Equipes de resgate intensificaram nesta segunda-feira (31) as buscas por 933 trabalhadores de projetos hidrelétricos no Nepal que estão desaparecidos após as enchentes que atingiram a região do Himalaia. Parte dos funcionários pode estar presa em túneis bloqueados por água, lama e rochas.
As operações estão concentradas nos distritos de Rasuwa e Nuwakot, próximos à fronteira do Nepal com o Tibete, na China. Especialistas chineses e indianos também participam dos trabalhos de busca e salvamento.
Segundo as autoridades nepalesas, os desaparecidos trabalhavam em 11 projetos hidrelétricos atingidos pelo desastre. O acesso a algumas estruturas permanece comprometido pelo volume de detritos acumulados.
O Exército do Nepal utiliza escavadeiras, equipamentos de iluminação e explosivos de forma controlada para remover pedras e outros materiais que impedem a entrada das equipes nos túneis.
Até esta segunda-feira, três corpos haviam sido localizados após equipes conseguirem entrar em dois túneis. Outros pontos permanecem parcial ou completamente soterrados, o que dificulta a localização dos trabalhadores.
As condições no terreno também tornam a operação mais complexa. Lama, rochas e estruturas danificadas precisam ser retiradas antes que os socorristas possam avançar com segurança.
As enchentes começaram na quarta-feira (26), na região da fronteira entre Nepal e Tibete. O desastre foi associado ao colapso de uma geleira, que desencadeou um fluxo de água, gelo, pedras e lama em direção às áreas mais baixas.

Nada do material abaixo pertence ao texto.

Pentose phosphate pathway in Peptoniphilus duerdenii ATCC BAA-1640
Subsystem of 862517.3 (emmamglass/ProbioticsAndWomensHealth), a genome-scale metabolic model of Peptoniphilus duerdenii ATCC BAA-1640. It holds 11 reactions and 11 genes.
The model file names no subsystems; reactions are grouped by the subsystem or pathway that their identifiers have in BiGG, VMH, KEGG or MetaCyc.

- Ribose 1-phosphate <=> alpha-D-Ribose 5-phosphate in the cytosol. Phosphoglucomutase (EC 5.4.2.2, 5.4.2.7), encoded by salx:SALLE_v1c03860 or ped:ING2D1G_0633.
- D-Xylulose5-phosphate + alpha-D-Ribose 5-phosphate <=> Glyceraldehyde3-phosphate + Sedoheptulose7-phosphate in the cytosol. Transketolase (EC 2.2.1.1), encoded by ped:ING2D1G_0333.
- D-Xylulose5-phosphate + D-Erythrose4-phosphate <=> Glyceraldehyde3-phosphate + 6-O-phosphonato-beta-D-fructofuranose in the cytosol. D-Fructose 6-phosphate:D-glyceraldehyde-3-phosphate glycolaldehyde transferase (EC 2.2.1.1), encoded by ped:ING2D1G_0333.
- deoxyribose-5-phosphate <=> Acetaldehyde + Glyceraldehyde3-phosphate in the cytosol. 2-Deoxy-D-Ribose-5-Phosphate Acetaldehyde-Lyase (D-Glyceraldehyde-3-Phosphate-Forming) (EC 4.1.2.4), encoded by top:TOPB45_1464 or ccoh:SAMEA4530647_1747.
- Glyceraldehyde3-phosphate + Sedoheptulose7-phosphate <=> D-fructose-6-phosphate + D-Erythrose4-phosphate in the cytosol. Transaldolase (EC 2.2.1.2), encoded by phar:NCTC13077_00830.
- 2-keto-3-deoxygluconate + ATP <=> 2-Dehydro-3-deoxy-D-galactonate 6-phosphate + ADP + H+ in the cytosol. ATP:2-dehydro-3-deoxy-D-gluconate 6-phosphotransferase (EC 2.7.1.45), encoded by llp:GH975_03455.
- ATP + D-Ribose <=> ADP + H+ + ribose-5-phosphate in the cytosol. Ribokinase (EC 2.7.1.15), encoded by csh:Closa_3281.
- ribose-5-phosphate <=> D-Ribulose5-phosphate in the cytosol. 5-phosphoribose isomerase (EC 5.3.1.6), encoded by ped:ING2D1G_0498.
- D-Ribulose5-phosphate <=> D-Xylulose5-phosphate in the cytosol. Erythrose-4-Phosphate Epimerase (EC 5.1.3.1), encoded by phar:NCTC13077_00769.
- ATP + ribose-5-phosphate <=> AMP + H+ + PRPP in the cytosol. 5-phosphoribose pyrophosphorylase (EC 2.7.6.1), encoded by phar:NCTC13077_01217.
- ADP + H+ + deoxyribose-5-phosphate <=> Thyminose + ATP in the cytosol. Deoxyribokinase (EC 2.7.1.15), encoded by csh:Closa_3281.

O impacto se espalhou por comunidades dos dois lados da fronteira. De acordo com os números divulgados pelas autoridades, mais de 900 pessoas morreram e quase 5 mil permanecem desaparecidas no Nepal e na China.
Centenas de corpos já foram recuperados, enquanto equipes de emergência continuam atuando nas áreas atingidas. Nos projetos hidrelétricos, a prioridade agora é conseguir abrir os acessos aos túneis para verificar se há trabalhadores sobreviventes no interior das estruturas.